The city’s progress still continues in measurable ways.
“We have seen reductions in electricity costs annually since we started converting to LEDs and
motion sensors,” McCormick said. Her team also uses the Trust for Public Land’s 10-minute
walk metric to determine where new parks and accessible green spaces are needed most.
One of the city’s most impactful recent projects is Lynnbrook Park, completed in July 2024.
McCormick chose it as a standout example of what green infrastructure can accomplish.
“What started as an asphalt parking lot in a neighborhood prone to flooding is now a 1.4 acre
park with a stream bed for stormwater control,” she said.
The park’s walking paths were built with a honeycomb grid filled with crushed stone, a design that “allows stormwater infiltrate, rather than the runoff created by asphalt,” McCormick said.
The benefits also stretch further than just stormwater management.
In summer 2025, McCormick said Chattanooga city staff observed monarch butterflies, an endangered species, along with monarch caterpillars feeding on swamp milkweed planted in the stream buffer.
“It’s proof that even small neighborhood parks can become habitat,” she said.
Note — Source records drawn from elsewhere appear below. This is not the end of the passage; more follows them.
L-methionine biosynthesis via salvage pathway in Eisenbergiella massiliensis

Class: Amino-acid biosynthesis. Proteins placed by automatic annotation (unreviewed entries).

Sub-pathway: L-methionine from S-methyl-5-thio-alpha-D-ribose 1-phosphate
Step 1 of 6: S-methyl-5-thioribose-1-phosphate isomerase (EC 5.3.1.23). Genes: mtnA (DXC51_15420, A0A3E3I2S7)
  5-(methylsulfanyl)-alpha-D-ribose 1-phosphate = 5-(methylsulfanyl)-D-ribulose 1-phosphate [RHEA:19989]
L-methionine biosynthesis via salvage pathway in Aspergillus phoenicis ATCC 13157

Class: Amino-acid biosynthesis. Proteins placed by automatic annotation (unreviewed entries).

Sub-pathway: S-methyl-5-thio-alpha-D-ribose 1-phosphate from S-methyl-5'-thioadenosine (phosphorylase route)
Step 1 of 1: S-methyl-5'-thioadenosine phosphorylase (EC 2.4.2.28). Genes: M752DRAFT_277033 (A0A370PFF4)
  S-methyl-5'-thioadenosine + phosphate = 5-(methylsulfanyl)-alpha-D-ribose 1-phosphate + adenine [RHEA:11852]

Sub-pathway: L-methionine from S-methyl-5-thio-alpha-D-ribose 1-phosphate
Step 1 of 6: S-methyl-5-thioribose-1-phosphate isomerase (EC 5.3.1.23). Genes: MRI1 (M752DRAFT_322394, A0A370P3T0)
  5-(methylsulfanyl)-alpha-D-ribose 1-phosphate = 5-(methylsulfanyl)-D-ribulose 1-phosphate [RHEA:19989]
Step 2 of 6: methylthioribulose 1-phosphate dehydratase (EC 4.2.1.109). Genes: MDE1 (M752DRAFT_318854, A0A370PNY9)
  5-(methylsulfanyl)-D-ribulose 1-phosphate = 5-methylsulfanyl-2,3-dioxopentyl phosphate + H2O [RHEA:15549]
Step 5 of 6: acireductone dioxygenase (Fe(2+)-requiring) (EC 1.13.11.54); acireductone dioxygenase (Ni(2+)-requiring) (EC 1.13.11.53). Genes: ADI1 (M752DRAFT_338712, A0A370P9W9)
  1,2-dihydroxy-5-(methylsulfanyl)pent-1-en-3-one + O2 = 4-methylsulfanyl-2-oxobutanoate + formate + 2 H(+) [RHEA:24504]
  1,2-dihydroxy-5-(methylsulfanyl)pent-1-en-3-one + O2 = 3-(methylsulfanyl)propanoate + CO + formate + 2 H(+) [RHEA:14161]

A large project that took place in Chattanooga was the Cherokee Boulevard from North Market
Street to the Stringers Ridge Tunnel. This project was designed to manage stormwater runoff. The total cost of the project was $719,800, and stormwater runoff declined 8%.
Lynbrook Park and the tunnel project on Cherokee Boulevard are part of a broader city-wide push to build infrastructure that benefits people and nature at the same time. Many municipal buildings
now incorporate permeable surfaces, green roofs, or native plantings. Meanwhile, the
Chattanooga Tree Project, funded by a five year $6 million federal grant, is expanding the city’s
shade canopy and stormwater resilience.
McCormick believes this long-term effort will ultimately become the city’s most transformative
sustainability project.
“Mature trees are our first line of defence against stormwater issues and the urban heat island
effect,” she said. “As thousands of baby trees are planted and mature, I believe this project will
become the most impactful green infrastructure project the city will implement.”
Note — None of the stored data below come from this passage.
L-methionine biosynthesis via salvage pathway in Trinickia fusca

Class: Amino-acid biosynthesis. Proteins placed by automatic annotation (unreviewed entries).

Other members. Genes: D7S89_01345 (A0A494XVV0)
L-methionine biosynthesis via salvage pathway in Clostridium combesii

Class: Amino-acid biosynthesis. Proteins placed by automatic annotation (unreviewed entries).

Other members. Genes: CS538_12910 (A0A2G7HEN1)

Mayor Tim Kelly said the work ahead is about balance and continued commitment. “We have to continue to grow, to better the lives of everybody here,” he said. “Economic mobility is a big priority; so is sustainability. They’re not irreconcilable.”
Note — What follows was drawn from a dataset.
L-methionine biosynthesis via salvage pathway in Streptomyces griseus subsp. griseus NBRC 13350

Class: Amino-acid biosynthesis. Proteins placed by automatic annotation (unreviewed entries).

Sub-pathway: L-methionine from S-methyl-5-thio-alpha-D-ribose 1-phosphate
Step 1 of 6: S-methyl-5-thioribose-1-phosphate isomerase (EC 5.3.1.23). Genes: mtnA (SGR_4522, B1VUX5)
  5-(methylsulfanyl)-alpha-D-ribose 1-phosphate = 5-(methylsulfanyl)-D-ribulose 1-phosphate [RHEA:19989]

EDITOR’S NOTE: This story was produced in Fall 2025 for Prof. Jim Tanner’s Solutions Journalism reporting class which allowed students to investigate and report on environmental issues being addressed in the Chattanooga area. Solutions Journalism is a journalism framework developed in 2013 to investigate and explain, in a critical and clear-eyed way, how people try to solve widely shared problems in their communities.